» **Prompt**: Print the lines that run from the line with "Association: protein-tissue associations" to the line with "- ADRA2C (adrenoceptor alpha 2C)", keeping both end lines, exactly as they appear in the entries below, and nothing else.

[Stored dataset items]
Start of Block

Relations of Homo sapiens GDE1 in MSigDB transcription factor motif sets, through Pathway Commons

GDE1 has its expression controlled by ELK1; ETS1; MAZ; RFX1.
MTBP ENSG00000214890 DSEL TRGV2 SEPTIN7 PLEKHO1 PRELID3B AC068254.1 MSS51 PMVK EBF1 AC027514.1 FAM131C RBBP8 DISP1 AP005120.1 PCYOX1L FP325332.1 ITPR1 STRN4 RN7SL600P PRMT5 TASOR2 ACTN1 ENSG00000259500
PCK1 FAM193A TRAF7 ZDHHC1P1 MNAT1 FAR1 AC013472.2 FGD6 LOC100996660 ENSG00000251635 ENSG00000219758 NFE2L1-DT FREM2 ENSG00000274328 DRG2 U2AF1L4 RGS9 SORCS1 AC064801.1 GBP2 C6orf62 METTL4 RGL2 KIF13B HM13
NUDT1 JAK1 CEP135 GPRIN3 ENSG00000267456 CCDC121 ENSG00000259685 AL136359.1 AQP6 ENSG00000228711 AGBL3 EXT1 DHRS11 DYM-AS1 PC TMEM25 SNORA13 KLK10 ENSG00000280138 AP005202.1 MTMR4 ENSG00000230515 SLC30A6 CDC45 ZNHIT1
AC004870.4 CEPT1 TMEM222 TMEM200C RABGGTA CTNNA1 AC025370.1 HGF SOX12 DIXDC1 LINC02192 NPPB MIR545 ZSCAN26 ZMAT5 AL121928.1 PHIP MFAP5 ELP4 ERLIN1 TK1 SNORD43 EP300 ENSG00000233951 PPP2R3C
DCTN4 SPATA4 BNIP3P9 REG1B ENSG00000213999 SRPK1 SERPINE2 MIR191 SS18L1 COX16 MRPS9-AS1 EEF1A1P3 AC023302.1 RPLP0P12 PEX13 AC135371.1 AC007029.1 CHODL ENSG00000256494 ZFYVE9 KRT7 MTCO3P2 LOC107985126 DRD2 EPHA4
TMEM242 ENSG00000276205 AL136460.1 KIAA1328 SERTM1 TRO SYNGAP1 NRDC PSMC3 MKI67 BICRA HBP1 AC007216.2 ATP5MK ENSG00000224059 ENSG00000240404 ZNF875 CKMT2 TM4SF4 SHMT2 ST6GAL1 ENSG00000269646 COPS8 ENSG00000261326 MTMR14
UNC13B TTC41P PELO-AS1 OSGIN2 IFI27L1 PTPN21 RNA5SP339 WDFY3-AS2 LOC101927269 DKK2 ZNF892 PITHD1 NUDCD3 CSPG4P13 LOC100506869 NCKAP1 ACADS FHIP2A PCDH12 CD63-AS1 CSMD2-AS1 ARHGDIG HGH1 MACF1 PHYHD1
FCGR2A SNORA17B CEBPB-AS1 POFUT1 C19orf81 ENSG00000144785 ENSG00000248949 TGFBR1 ENSG00000267691 RPL9P18 ENSG00000280426 ST6GALNAC4P1 PIGX LOC124904812 ERLIN2 CYBC1 CNEP1R1 KLHL24 KCTD12 FKBP1B GFRA1 SF3B3 HRH4 IQCH LINC02449
TLK2 LTC4S ENSG00000279815 CELA2A IGF2BP1 SPATS2 SLC35A1 FRS2 TNNI1 ENSG00000261067 AC002059.1 GSS ENSG00000283445 HAPLN2 DICER1 ZNF710 HSPA5 HSD17B11 ACVRL1 CCDC86 ENSG00000275674 HECW2 ODC1 DHRS7 DTHD1
CCL5-AS1 ENSG00000228211 ECHDC2 ZNF641 MT-TG MOB3A ZNF511 PARP9 ARHGEF28 GPR161 ENSG00000228044 ENSG00000213117 GUCD1 CDK5RAP3P1 LINC01091 DLGAP5 ENSG00000266441 CYB5R5 ENSG00000254680 ENSG00000267059 TICRR ENSG00000231770 LCOR LINC01109 LOC101927018
VEZT TNS2-AS1 ENSG00000232750 C5orf63 AL596202.1 TNRC6B FOSL2 C10orf95-AS1 ADGRB2 C10orf71 LINC01602 PSME4 AC010163.1 ENSG00000234388 ENSG00000275406 MARS2 UBFD1 LINC02724 EHMT1 TUBA1B AL023881.1 TAF15 RPS8P1 DAB2IP ARHGAP22
POM121 ENSG00000264311 RFWD3 AL157392.4 THAP8 ENSG00000279567 AC012065.3 DCTN1 CFAP206 KBTBD11-OT1 PAPSS2 NRXN3 PCGF2 POLM FKRP CNTN5 SASS6 ENSG00000231648 LOC101929460 BSDC1 MIR5702 MED26 COPG2 ENSG00000272162 BLCAP
WFDC11 SKIC2 DYRK1B YPEL5 AC051619.6 LINC00507 RPL17P30 NRG1 RNU4-63P AC022035.1 COPS7B ELP1 SMIM14-DT CDC42 VSNL1 ENSG00000229241 LINC01425 FRMD4A VPS37B ACBD5 MYL6 FAM131B FZD3 ELAC2 CYB5B
CD63 BDKRB1 ENSG00000253330 ENSG00000268754 LIG3 IGFBP6 ENSG00000258881 RBM10 WDR27 BCL9L ENSG00000224027 SGPP2 TFAM GBP1 AL512625.2 ACSL4 DTNA TCP1 TRUB2 MIR99AHG NAA11 CLASP1 SEC61G-DT ENSG00000230124 TSHZ3
AP006621.4 ZRANB1 RNA5SP135 BLOC1S4 AC127029.2 SELENOW LOC101928855 DEPDC1B FAM107A MT-TD MPP7 PIH1D1 POLR3K ZNF460 RPL22P3 FER1L4 AC112198.3 COL1A2 ITCH ACTB ENSG00000229462 ENSG00000237054 LOC105370169 TOE1 ERC2
Gene group: Tip60/Nua4 histone acetyltransferase complex subunits
Species: Homo sapiens
Database: HGNC gene groups
Description: References: PMID:15196461.
Identifier: HGNC group 1634
Parent terms: subgroup of ATP-dependent chromatin remodeling complexes

Members (18):
EPC2, RUVBL2, ACTL6A, JAZF1, BRD8, ING3, MRGBP, VPS72, DMAP1, YEATS4, MBTD1, EPC1, MORF4L1, KAT5, RUVBL1, MEAF6, EP400, TRRAP
Transcription factor: Hsf1 (heat shock factor 1)
Species: Mus musculus
Database: TransmiR v3, literature

Repressed microRNAs (1):
- mmu-mir-34a: PMID 24123326
Gene list: lens fiber cell
Species: Danio rerio
Database: FishEnrichr library Phenotype GeneRIF Predicted zscore
Set type: genes predicted for the term from their co-expression with genes already linked to it

Genes (103):
gpc4, rarab, lnx2b, fbl, smyd5, uhrf1, heatr1, nus1, plk1, racgap1, sall4, plxnb2a.1, ctnnb2, rad21a, nanog, jmjd6, med24, hdac1, ncapd2, spns1, akap12b, tbx16, aurka, ryk, vangl2,
nusap1, mylipa, irag2, rbmx, hmmr, rrm2, pou5f3, ddx39ab, ssrp1a, cdc25b, sox19b, slc43a1a, nucleolin, st14a, ctcf, dtl, desi2, rac1a, aurkb, sox11b, pwp2h, ttk, rbpja, etv4, hcfc1a,
cdk2, gdf3, kif11, unga, smo, ctnna1, tjp3, bmb, sae1, ajuba, gspt1l, arf1, akt2, ror2, cdc6, tmprss4a, prmt6, snu13b, metap2b, dvl2, ccnd1, chd7, tdgf1, pak4, flii,
znf574, snai1a, ruvbl1, ezh2, dkc1, cdt1, smarca4a, cnot8, tnpo2a, tbp, smad5, elavl1a, aspm, cdh1, fzd7b, ahctf1, pard6gb, axin1, ncaph, epcam, sass6, cyp11a1.1, dock1, esco2, mtrex,
epb41l5, top2a, fgfr1a
anterior olfactory nucleus
Homo sapiens, Harmonizome dataset TISSUES Text-mining Tissue Protein Expression Evidence Scores

A portion of the forebrain of vertebrates. It is found behind the olfactory bulb and in front of the piriform cortex (laterally) and olfactory tubercle (medially) in a region often referred to as the olfactory peduncle or retrobulbar area. The peduncle contains the anterior olfactory nucleus (AON) as well as two other much smaller regions, the tenia tecta (or dorsal hippocampal rudiment) and the dorsal peduncular cortex. (BRENDA Tissue and Enzyme Source Ontology, BTO_0003649)

Set type: tissue
Association: protein-tissue associations from automated text-mining of biomedical literature
Measurement: association by text-mining

Genes (112):
- TECTA (tectorin alpha)
- DMD (dystrophin)
- NOL8 (nucleolar protein 8)
- RNASEH1 (ribonuclease H1)
- CALB2 (calbindin 2)
- CA13 (carbonic anhydrase 13)
- FOS (Fos proto-oncogene, AP-1 transcription factor subunit)
- CALB1 (calbindin 1)
- TH (tyrosine hydroxylase)
- ABI3BP (ABI family member 3 binding protein)
- ADRA2C (adrenoceptor alpha 2C)
- MRI1 (methylthioribose-1-phosphate isomerase 1)
- CEP290 (centrosomal protein 290)
- SYT17 (synaptotagmin 17)
- NPY (neuropeptide Y)
- PVALB (parvalbumin)
- CA4 (carbonic anhydrase 4)
- STAU2 (staufen double-stranded RNA binding protein 2)
- SCGN (secretagogin, EF-hand calcium binding protein)
- SST (somatostatin)
- NPSR1 (neuropeptide S receptor 1)
- OXTR (oxytocin receptor)
- ADRA2A (adrenoceptor alpha 2A)
- FLI1 (Fli-1 proto-oncogene, ETS transcription factor)
- OPRL1 (opioid related nociceptin receptor 1)
- RGS14 (regulator of G protein signaling 14)
- NPFF (neuropeptide FF-amide peptide precursor)
- DBH (dopamine beta-hydroxylase)
- DMPK (DM1 protein kinase)
- TRA2B (transformer 2 beta homolog)
- NTSR2 (neurotensin receptor 2)
- OXT (oxytocin/neurophysin I prepropeptide)
- GAD1 (glutamate decarboxylase 1)
- SLC6A2 (solute carrier family 6 member 2)
- RBMS2 (RNA binding motif single stranded interacting protein 2)
- CHAT (choline O-acetyltransferase)
- GRM7 (glutamate metabotropic receptor 7)
- RBMS1 (RNA binding motif single stranded interacting protein 1)
- SRSF5 (serine and arginine rich splicing factor 5)
- DYSF (dysferlin)
- COL9A1 (collagen type IX alpha 1 chain)
- PAGE5 (PAGE family member 5)
- PRSS50 (serine protease 50)
- NPS (neuropeptide S)
- GAD2 (glutamate decarboxylase 2)
- HTR2C (5-hydroxytryptamine receptor 2C)
- CCR3 (C-C motif chemokine receptor 3)
- NPBWR1 (neuropeptides B and W receptor 1)
- CDC5L (cell division cycle 5 like)
- HPCA (hippocalcin)
- DDC (dopa decarboxylase)
- RND3 (Rho family GTPase 3)
- NPY2R (neuropeptide Y receptor Y2)
- COL11A1 (collagen type XI alpha 1 chain)
- CHRNA4 (cholinergic receptor nicotinic alpha 4 subunit)
- PPY (pancreatic polypeptide)
- CCK (cholecystokinin)
- ACHE (acetylcholinesterase (Yt blood group))
- GALR3 (galanin receptor 3)
- PYY (peptide YY)
- NPW (neuropeptide W)
- FAU (FAU ubiquitin like and ribosomal protein S30 fusion)
- STAU1 (staufen double-stranded RNA binding protein 1)
- DNASE2 (deoxyribonuclease 2, lysosomal)
- POU3F4 (POU class 3 homeobox 4)
- MBNL1 (muscleblind like splicing regulator 1)
- ACVR1 (activin A receptor type 1)
- PNOC (prepronociceptin)
- ADRA2B (adrenoceptor alpha 2B)
- FKTN (fukutin)
- MYBPC3 (myosin binding protein C3)
- SATB1 (SATB homeobox 1)
- PDE4B (phosphodiesterase 4B)
- SSTR4 (somatostatin receptor 4)
- NPB (neuropeptide B)
- NGF (nerve growth factor)
- PHF12 (PHD finger protein 12)
- KCNJ11 (potassium inwardly rectifying channel subfamily J member 11)
- TBR1 (T-box brain transcription factor 1)
- SIX2 (SIX homeobox 2)
- VGF (VGF nerve growth factor inducible)
- CNR1 (cannabinoid receptor 1)
- PDE4A (phosphodiesterase 4A)
- IGFBP4 (insulin like growth factor binding protein 4)
- GALR2 (galanin receptor 2)
- SRSF2 (serine and arginine rich splicing factor 2)
- PNMT (phenylethanolamine N-methyltransferase)
- XPNPEP1 (X-prolyl aminopeptidase 1)
- KLK15 (kallikrein related peptidase 15)
- SSTR3 (somatostatin receptor 3)
- AIF1 (allograft inflammatory factor 1)
- PDYN (prodynorphin)
- PBX1 (PBX homeobox 1)
- PAM (peptidylglycine alpha-amidating monooxygenase)
- COL3A1 (collagen type III alpha 1 chain)
- SCNN1A (sodium channel epithelial 1 subunit alpha)
- HTR3A (5-hydroxytryptamine receptor 3A)
- LDB3 (LIM domain binding 3)
- TFRC (transferrin receptor)
- PRF1 (perforin 1)
- SLC5A7 (solute carrier family 5 member 7)
- GRM4 (glutamate metabotropic receptor 4)
- SERPINB2 (serpin family B member 2)
- OPRM1 (opioid receptor mu 1)
- CRH (corticotropin releasing hormone)
- COL7A1 (collagen type VII alpha 1 chain)
- TMEM11 (transmembrane protein 11)
- ADRA1A (adrenoceptor alpha 1A)
- WAS (WASP actin nucleation promoting factor)
- MYOG (myogenin)
- MCF2 (MCF.2 cell line derived transforming sequence)
- IL1RN (interleukin 1 receptor antagonist)
Organism: Homo sapiens
Source: miEAA, miRWalk GO mature

microRNAs (10):
- hsa-miR-1229-3p
- hsa-miR-137-3p
- hsa-miR-155-5p
- hsa-miR-193b-3p
- hsa-miR-20a-5p
- hsa-miR-23b-3p
- hsa-miR-26b-5p
- hsa-miR-335-5p
- hsa-miR-500a-5p
- hsa-miR-744-5p

microRNA set: GO0032454 histone demethylase activity h3 k9 specific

End of Block

» **Solution to the problem**:
Association: protein-tissue associations from automated text-mining of biomedical literature
Measurement: association by text-mining

Genes (112):
- TECTA (tectorin alpha)
- DMD (dystrophin)
- NOL8 (nucleolar protein 8)
- RNASEH1 (ribonuclease H1)
- CALB2 (calbindin 2)
- CA13 (carbonic anhydrase 13)
- FOS (Fos proto-oncogene, AP-1 transcription factor subunit)
- CALB1 (calbindin 1)
- TH (tyrosine hydroxylase)
- ABI3BP (ABI family member 3 binding protein)
- ADRA2C (adrenoceptor alpha 2C)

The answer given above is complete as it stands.